How often have you seen a cat in elegant seated pose, seemingly frozen on a table or a counter – like a decorative ornament?  Living and animate, yet motionless and static, it embodies the very contradiction embedded in the notion of a still life. Perhaps this is one of the reasons why Laubser painted several still lifes with cats – many with flowers, one with a large bold orange pumpkin.

But Laubser also owned a black cat  – a photo of her holding a large black cat can be found in the University of Stellenbosch archives – so it would have been an image that was readily at hand to paint. However, the cat is also a motif which lends itself ideally to stylised simplification. Think how one only needs to draw two circles, with two triangles on the smaller circle, for the image to be recognizable as a seated cat. And Laubser’s painting style was one which was reductive, avoiding naturalistic detail. Laubser not only chose subject matter that was idyllic and harmonious but, through her painting style throughout her life, she simplified extraneous detail and reduced objects to their most recognizable and essential attributes. As she put it: “I did not want to paint things or events or ideas but wanted to paint visions. Whatever the object on my canvas it must only represent the final spiritual shape of that object.” ¹

In this late work A Black and White Cat Seated amongst Flowers, the green of the cat’s eyes echoes the background hues and the white on the cat’s back echoes the shape of the leaves. Animate and inanimate are integrated in a unified composition as a ‘harmony of colour and form’.²

1 Laubser ‘What I remember’ Talk on English radio, SABC, 30 June 1963.

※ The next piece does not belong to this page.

Genes (1342): ABLIM1, ABR, ACER3, ACIN1, ACOT8, ACOX1, ACSL3, ACYP1, ACYP2, ADAM10, ADAM19, ADCY2, ADD2, ADD3, ADGRB3, ADGRL3, ADIPOR2, ADNP, AEBP2, AFDN, AFF1, AFF3, AFMID, AGAP1, AGBL4, AGFG2, AGO3, AHCYL1, AHCYL2, AJAP1, AK5, AKAP10, AKAP6, AKAP8L, AKAP9, AKIRIN1, AKT3, ALS2, AMD1, AMN1, AMZ1, AMZ2, ANAPC16, ANAPC7, ANK2, ANKDD1A, ANKH, ANKIB1, ANKMY2, ANKRD10, ANKRD12, ANKRD13D, ANKRD17, ANKRD24, ANKRD28, ANKRD30B, ANKRD30BL, ANKRD42, ANKS1B, ANKS3, ANLN, ANXA7, AP1S2, AP3B2, AP3D1, APBB2, APC, APOOL, APP, AQP4, ARHGAP21, ARHGAP23, ARHGAP26, ARHGAP32, ARHGAP35, ARHGAP5, ARHGEF2, ARHGEF4, ARID1B, ARID4B, ARIH1, ARL10, ARL15, ARPP21, ASAH1, ASB3, ASH1L, ASIC2, ASXL1, ATAD1, ATAD5, ATG13, ATG4C, ATM, ATOSA, ATP10A, ATP13A4, ATP2A2, ATP8A1, ATP8A2, ATP9A, ATPAF1, ATR, ATRNL1, ATXN10, ATXN2, AUH, AUTS2, AVL9, AZIN2, BAALC, BASP1, BAZ2A, BAZ2B, BBS2, BCAS1, BCAS3, BCL2, BDH1, BDP1, BICD1, BICRAL, BIRC6, BLTP3B, BMPR2, BORCS5, BPTF, BRD1, BRD4, BRINP2, BRINP3, BROX, BRSK1, BRWD1, BSN, BTAF1, BTBD9, BTRC, C10orf90, C12orf76, C15orf40, C19orf12, C1orf159, C1orf21, C2orf92, CA5B, CACNA1A, CACNA1B, CACNA1C, CACNA1I, CACNA2D1, CACNA2D3, CACNB2, CACNB4, CADM2, CADPS, CALCOCO2, CAMK1D, CAMK2G, CAMK4, CAND1, CARD8, CATSPER2, CBFA2T2, CBFB, CBLN2, CCAR1, CCDC136, CCDC57, CCDC85A, CCDC88A, CCNI, CCNY, CCSER1, CD46, CD47, CDC14B, CDC27, CDC42BPA, CDH10, CDH12, CDH18, CDH20, CDH9, CDK12, CDK13, CDK17, CDK19, CDK8, CDKL2, CDR2, CDS2, CELF1, CELF2, CENPC, CEP170, CEP350, CEP70, CEP78, CEP95, CEP97, CERCAM, CERS4, CERS5, CFLAR, CHD9, CHKA, CHL1, CHN1, CHRM3, CHST6, CHSY3, CHTOP, CIBAR1, CIT, CLASP1, CLASP2, CLDN12, CLEC16A, CLHC1, CLIP1, CLIP4, CLK1, CLPB, CLSTN1, CNKSR2, CNN3, CNNM2, CNOT2, CNOT9, CNR1, CNTN1, CNTNAP2, CNTNAP5, COL4A5, COLGALT2, COMMD1, COP1, COQ4, COQ6, CPE, CPEB2, CPEB3, CPEB4, CPLANE1, CPOX, CPSF7, CPT1A, CRACDL, CREB5, CREG2, CRK, CRLF3, CRTC3, CSAD, CSF2RA, CSGALNACT1, CSMD1, CSNK1A1, CSPP1, CSRP1, CTDSPL, CTNNA2, CTNNAL1, CTNNB1, CTNND2, CTSB, CTSS, CUL5, CYFIP2, CYP20A1, CYP4X1, DAPK1, DCAF16, DCAF6, DCAKD, DCLK2, DDHD2, DDX55, DELE1, DENND3, DENND5A, DENND5B, DENR, DFFA, DGKB, DHRS4L2, DHTKD1, DIDO1, DIP2B, DIP2C, DLG1, DLG2, DLGAP1, DLGAP2, DNAAF9, DNAJC21, DNAJC24, DNHD1, DNM1, DNM1L, DOCK10, DOCK3, DOCK4, DOCK7, DOCK9, DPP10, DPP6, DPYD, DPYSL2, DSCAM, DST, DTNB, DYNC1H1, DYNC2I1, ECPAS, EDIL3, EEIG1, EFHD1, EFR3A, EIF3E, EIF3K, EIF4E, EIF4G3, ELAVL3, ELF2, ELMO1, ELOVL5, ELOVL7, EML6, EMP2, ENOSF1, ENOX1, ENSA, ENTREP1, EPB41L2, EPB41L5, EPC1, EPC2, EPN2, EPS15, ERBB4, ERBIN, ERC1, ERC2, ETNPPL, EVI5, EXD2, EXT1, EZR, F11R, FAABTP, FAF1, FAM133B, FAM168A, FAM169A, FASTKD1, FBXL17, FBXL2, FBXL20, FBXL7, FBXO11, FBXO2, FCHO1, FEZ1, FGF12, FGF14, FGFR2, FIS1, FKBP3, FKBP5, FLNB, FMN2, FMNL2, FNBP1, FNIP2, FOCAD, FOLH1, FOXO3, FRMD4A, FRMD4B, FRMD5, FRMPD4, FRRS1L, FRYL, FSTL4, FUT8, FXR1, FYN, G3BP1, GAB1, GAB2, GABBR2, GABPB2, GABRB1, GABRB3, GALNT15, GALNT17, GANAB, GANC, GARNL3, GAS7, GATAD2B, GATD1, GDAP2, GEMIN6, GFM2, GFOD2, GFPT1, GGA2, GIGYF2, GIPC2, GJC1, GK, GK5, GLDN, GLE1, GLG1, GLRX3, GNA13, GNAI1, GNL3L, GNPNAT1, GNPTAB, GNPTG, GOLGA3, GOLGA4, GOLGA8N, GOLM2, GOLPH3, GPATCH8, GPC5, GPCPD1, GPHN, GPM6A, GPM6B, GPR135, GPRC5B, GRAMD2B, GRB2, GRIA2, GRIA4, GRID1, GRIK2, GRIN2A, GRIP1, GRIPAP1, GRM1, GRM5, GRM7, GRSF1, GSK3B, GSPT1, GTF2I, H6PD, HABP4, HACE1, HACL1, HAGH, HAPSTR1, HBP1, HECTD4, HECW1, HEMK2, HERC1, HERC4, HERPUD1, HIF1A, HIF3A, HIPK2, HLA-A, HLA-B, HLA-DOA, HM13, HMGB1, HNRNPA3, HNRNPC, HNRNPF, HNRNPH1, HOMER2, HPN, HS6ST3, HSD17B12, HSPA4, HSPA4L, HSPD1, HTR1E, HUWE1, HYCC2, ICA1L, IL17RD, IL1RAPL1, IL3RA, IMMP2L, ING5, INIP, INSR, INTS11, INTS8, IP6K1, IP6K2, IQCJ-SCHIP1, IQCK, IQGAP1, IQSEC1, IRAK1BP1, IST1, ITCH, ITFG1, ITGA1, ITIH5, JAK1, JAM3, JAZF1, JMJD1C, KALRN, KANSL1, KANSL1L, KANSL3, KAT2B, KAT6A, KAT6B, KATNAL1, KATNBL1, KATNIP, KAZN, KCNC2, KCNC3, KCND2, KCNH7, KCNIP4, KCNK1, KCNMA1, KCNMB4, KCNQ3, KCNQ5, KCTD16, KCTD3, KCTD8, KDM6A, KHDRBS3, KIAA1143, KIAA1549L, KIAA1755, KIDINS220, KIF13A, KIF1B, KIF1C, KIF21A, KIF3A, KIRREL3, KLHDC1, KLHDC4, KLHL23, KLHL24, KLHL27, KLHL32, KMT2C, KMT2E, KPNA3, KPNA5, LAMP2, LARGE1, LARP1, LARP1B, LATS1, LCA5, LCOR, LGI1, LGI4, LHFPL4, LIMD1, LINC02210-CRHR1, LINGO2, LIPA, LMBR1, LMF1, LMTK2, LNPK, LONP2, LPAR1, LPGAT1, LRCH3, LRFN5, LRIG1, LRP1B, LRP2BP, LRP4, LRRC34, LRRC4C, LRRC7, LRRFIP2, LRRTM4, LSAMP, LTBP3, LUC7L, LUC7L3, MACF1, MADD, MAGI2, MAML1, MAN1A2, MAN2A1, MAN2A2, MAP3K10, MAP3K5, MAP4K3, MAP4K4, MAP4K5, MAP7, MAPK13, MAPK14, MAPK1IP1L, MAPK4, MAPK8, MAPK8IP3, MAPT, MARCHF1, MARK3, MASP1, MAVS, MBD5, MBNL2, MBOAT2, MDGA2, MDM4, MED13, MEF2A, MEF2C, MEF2D, MEIS3, METTL15, METTL16, METTL4, METTL6, METTL8, MFF, MFSD11, MGAT3, MIA2, MICAL3, MICU1, MICU2, MINDY2, MINDY3, MKKS, MKLN1, MLIP, MLLT3, MLXIPL, MMP16, MMS19, MNAT1, MOBP, MOK, MOSMO, MPC2, MPDZ, MPHOSPH9, MRE11, MRNIP, MRPS16, MRTFA, MRTFB, MSI2, MSRA, MTCL2, MTDH, MTFMT, MTHFD1, MTHFD1L, MTMR10, MTMR12, MTMR14, MTURN, MTUS1, MXI1, MYCBP2, MYO5A, MYO9A, MYOT, N4BP2L2, NAA20, NALF1, NAP1L4, NAPEPLD, NARF, NAV1, NAV2, NAV3, NBAS, NBPF3, NCAM1, NCAM2, NCBP1, NCKIPSD, NCOA1, NCOR1, NDRG2, NDUFAF5, NDUFB5, NDUFS1, NDUFS7, NDUFV3, NEBL, NEGR1, NEIL1, NELL2, NEO1, NF1, NFASC, NFAT5, NFIA, NKAIN2, NKTR, NLGN1, NLRP11, NMNAT2, NPAS3, NPIPB4, NPM2, NR2C1, NR3C1, NR3C2, NRG3, NRIP1, NRXN1, NRXN3, NSD1, NSD3, NSRP1, NUCKS1, NUMA1, NUMB, NUP153, NUP43, OLFM3, OPCML, OSBPL1A, OSBPL8, OXR1, PACS1, PACS2, PAFAH1B1, PAIP2, PAK1, PALLD, PAN3, PANK2, PARP4, PBLD, PBRM1, PBX1, PCDH7, PCDH9, PCF11, PCLO, PCMT1, PCNP, PCNT, PCNX2, PDE12, PDE1A, PDE4B, PDE4D, PDE5A, PDE8A, PDS5A, PDS5B, PDXDC1, PDXK, PDZD2, PGK1, PHACTR1, PHACTR3, PHACTR4, PHC2, PHC3, PHF14, PHF21A, PHIP, PHLPP1, PI4KA, PICALM, PIK3CB, PILRB, PIP4K2A, PIP5K1A, PITPNB, PITPNC1, PITPNM2, PKN2, PKNOX1, PKP4, PLA2G4C, PLBD2, PLCB1, PLCXD1, PLD3, PLEKHA5, PLIN4, PLLP, PLXDC2, POGZ, POLE2, POLR1A, POLR2D, POLR2F, POLR2H, POM121C, POPDC1, POU6F1, PPA2, PPARGC1A, PPFIA2, PPFIBP1, PPHLN1, PPM1E, PPM1L, PPP1CB, PPP1R12A, PPP1R16B, PPP1R21, PPP2R2B, PPP2R5A, PPP2R5C, PPP3CA, PPP3CC, PPP4R1, PPP4R2, PPP4R3B, PPP6R2, PPP6R3, PREX2, PRKACB, PRKAG2, PRKCA, PRMT7, PRRC2C, PRSS23, PSEN1, PSMC6, PSME4, PSPH, PTEN, PTGES3, PTK2, PTP4A2, PTPRD, PTPRG, PTPRJ, PTPRK, PTPRN2, PTPRO, PTPRS, PTPRT, PTPRZ1, PTTG1IP, PUM2, PUM3, PUS1, PWWP2A, PWWP3A, PXK, QKI, QSER1, QTRT1, R3HDM1, R3HDM2, RAB10, RAB11FIP4, RAB1A, RAB3GAP1, RAB3GAP2, RAB6A, RABGAP1L, RAD9A, RALGAPA1, RALYL, RAP1B, RAPGEF4, RAPGEF5, RAPH1, RARS2, RASA2, RASAL2, RBBP4, RBBP9, RBFOX1, RBFOX2, RBM39, RBM4, RBM6, RBPJ, RBX1, RC3H2, RCBTB1, RCC1, RCN2, RCOR3, RDX, REPS1, RERE, RESF1, RFTN2, RFXAP, RGS4, RGS6, RGS7, RHBDL2, RHEB, RHOQ, RIF1, RILPL1, RIMS1, RIMS2, RLF, RMND5B, RNASEH2B, RNF111, RNF114, RNF115, RNF125, RNF145, RNF149, RNF152, RNF170, RNF19A, RNF207, RNF213, RNF220, RNF34, ROBO2, ROCK1, RORA, RPAIN, RPAP2, RPP14, RPRD2, RPS6KA2, RPS6KB1, RPSA, RSPH3, RSRC2, RTN1, RTN3, RTN4, RUFY2, RUFY3, RUNX1T1, RYR2, RYR3, S100PBP, SAMD12, SANBR, SASH1, SCAI, SCAMP4, SCAMP5, SCAPER, SCD5, SCMH1, SEC11C, SEC14L1, SEC14L5, SEC24B, SEC31A, SELENOO, SELENOP, SENP2, SENP6, SEPTIN7, SERBP1, SERINC3, SERPINI1, SETBP1, SETD2, SETD3, SETD5, SETX, SF3B3, SFXN5, SGCZ, SGK1, SGK2, SGMS2, SGPP1, SGSM1, SH2B1, SH3BGRL, SH3GL3, SH3RF3, SHC3, SHE, SHISA9, SIK2, SIK3, SIPA1L1, SIRAL2, SIRT2, SLC12A6, SLC1A2, SLC20A2, SLC22A10, SLC22A23, SLC24A2, SLC25A12, SLC25A16, SLC25A27, SLC25A53, SLC26A2, SLC30A4, SLC31A2, SLC35E3, SLC35F1, SLC35F3, SLC35F5, SLC44A1, SLC4A10, SLC60A2, SLC6A8, SLC8A1, SLCO1A2, SLCO3A1, SMAD9, SMG1, SMN2, SMYD3, SNAPC3, SNRPD1, SNRPN, SNTG1, SNX19, SNX2, SNX22, SOBP, SORBS1, SORBS2, SORCS1, SORL1, SORT1, SOS1, SOX5, SPAG9, SPATA7, SPATS2, SPECC1, SPEN, SPG11, SPIDR, SPIN1, SPIRE1, SPOCK3, SPOP, SPPL2A, SPPL3, SPTBN1, SQSTM1, SRD5A3, SREBF2, SRFBP1, SRGAP2, SRP19, SRP9, SRPK1, SRPK2, SSBP2, SSH2, ST13, ST18, ST6GALNAC3, ST7L, STARD7, STAT3, STEEP1, STK39, STOX2, STRBP, STRN3, STX6, STXBP3, STXBP5L, SV2B, SYAP1, SYMPK, SYN2, SYNJ2, SYT1, SYT11, TAB2, TACC1, TAF1D, TAF8, TAFA1, TAFA2, TAMM41, TANC1, TANC2, TANK, TAOK1, TASP1, TBC1D1, TBC1D12, TBC1D15, TBC1D23, TBL1XR1, TCF12, TCP11L1, TENM2, TENM3, TENM4, TENT2, TEX10, TF, TFCP2, THOC5, THRA, THRB, TIAL1, TIAM2, TIMM50, TJP1, TLE4, TLK1, TLK2, TMCC1, TMEM108, TMEM132B, TMEM144, TMEM178B, TMEM192, TMEM41B, TMEM59, TMEM63A, TMEM67, TMEM8B, TMTC2, TMUB2, TNIK, TNPO1, TNRC6A, TOB2, TOP6BL, TPCN1, TPD52L2, TPPP, TPRN, TPTEP2-CSNK1E, TRAF3IP2, TRIM13, TRIM33, TRIM56, TRIM9, TRIO, TRMT11, TRMT61B, TRMT9B, TRPC4AP, TRPM7, TSC1, TSC22D1, TSC22D2, TSGA10, TSLIG1, TSPAN5, TTC1, TTC19, TTC28, TTC3, TTC39C, TTC5, TTC9C, TTLL11, TTLL7, TTPA, TTYH1, TUBB4A, TUT4, TXNDC15, TXNL1, TYRO3, TYSND1, UBA1, UBA2, UBAP1L, UBE2B, UBE2D2, UBE2D3, UBE2E1, UBE2E2, UBE2H, UBE2R2, UBE3C, UBE4B, UBQLN1, UBR1, UBR3, UBR5, UBXN4, UBXN7, UFSP2, UGCG, UGGT2, UGT8, UIMC1, ULK2, UNC5C, UNC5D, UNC79, UQCC1, USP24, USP25, USP30, USP33, USP34, USP48, USP54, VCAN, VOPP1, VPS13D, VPS36, VPS37B, VRK2, WAC, WASHC3, WBP1L, WDFY2, WDFY3, WDR11, WDR26, WDR31, WDR33, WDR47, WDR82, WDSUB1, WIPF2, WNK1, WWOX, XIAP, XKR4, XKR6, XPNPEP3, XPO1, YAF2, YEATS2, YIPF4, YJU2B, YLPM1, YPEL2, YWHAG, YWHAZ, ZBTB1, ZBTB14, ZBTB16, ZBTB20, ZBTB25, ZBTB38, ZBTB4, ZBTB41, ZBTB44, ZC3H14, ZC3H3, ZC3H6, ZCCHC7, ZDHHC11B, ZDHHC14, ZDHHC20, ZEB2, ZER1, ZFAND3, ZFP14, ZFP36L1, ZFR, ZFX, ZFYVE28, ZFYVE9, ZHX2, ZMYM1, ZMYM4, ZMYND8, ZNF100, ZNF138, ZNF140, ZNF141, ZNF148, ZNF207, ZNF234, ZNF235, ZNF25, ZNF250, ZNF251, ZNF254, ZNF264, ZNF273, ZNF292, ZNF318, ZNF326, ZNF33A, ZNF346, ZNF382, ZNF43, ZNF439, ZNF440, ZNF493, ZNF506, ZNF517, ZNF518A, ZNF528, ZNF529, ZNF532, ZNF546, ZNF555, ZNF562, ZNF566, ZNF583, ZNF586, ZNF608, ZNF609, ZNF611, ZNF626, ZNF680, ZNF681, ZNF701, ZNF704, ZNF706, ZNF708, ZNF710, ZNF714, ZNF721, ZNF737, ZNF814, ZNF846, ZNF875, ZNF891, ZNF91, ZNFX1, ZNG1E, ZNRF3, ZRSR2, ZSWIM5, ZSWIM6, ZZZ3
Column: ALZ-21-e70452-s002.xlsx-Table_S20-Unnamed_6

2 Laubser in Huisgenoot, 18 August, 1939, page 7.

Elizabeth Delmont, 2017

We are grateful to Elizabeth Delmont, author of a dissertation on the early works of Maggie Laubser, published by Perskor in 1994, Maggie Laubser: her paintings, drawings and graphics, compiled by Dalene Marais, for this catalogue entry.

Provenance

Sotheby's, Johannesburg, 19 November 1985, lot 119.

Literature

Dalene Marais. (1994) Maggie Laubser: her paintings, drawings and graphics, Johannesburg and Cape Town: Perskor. Illustrated on page 389, catalogue number 1776.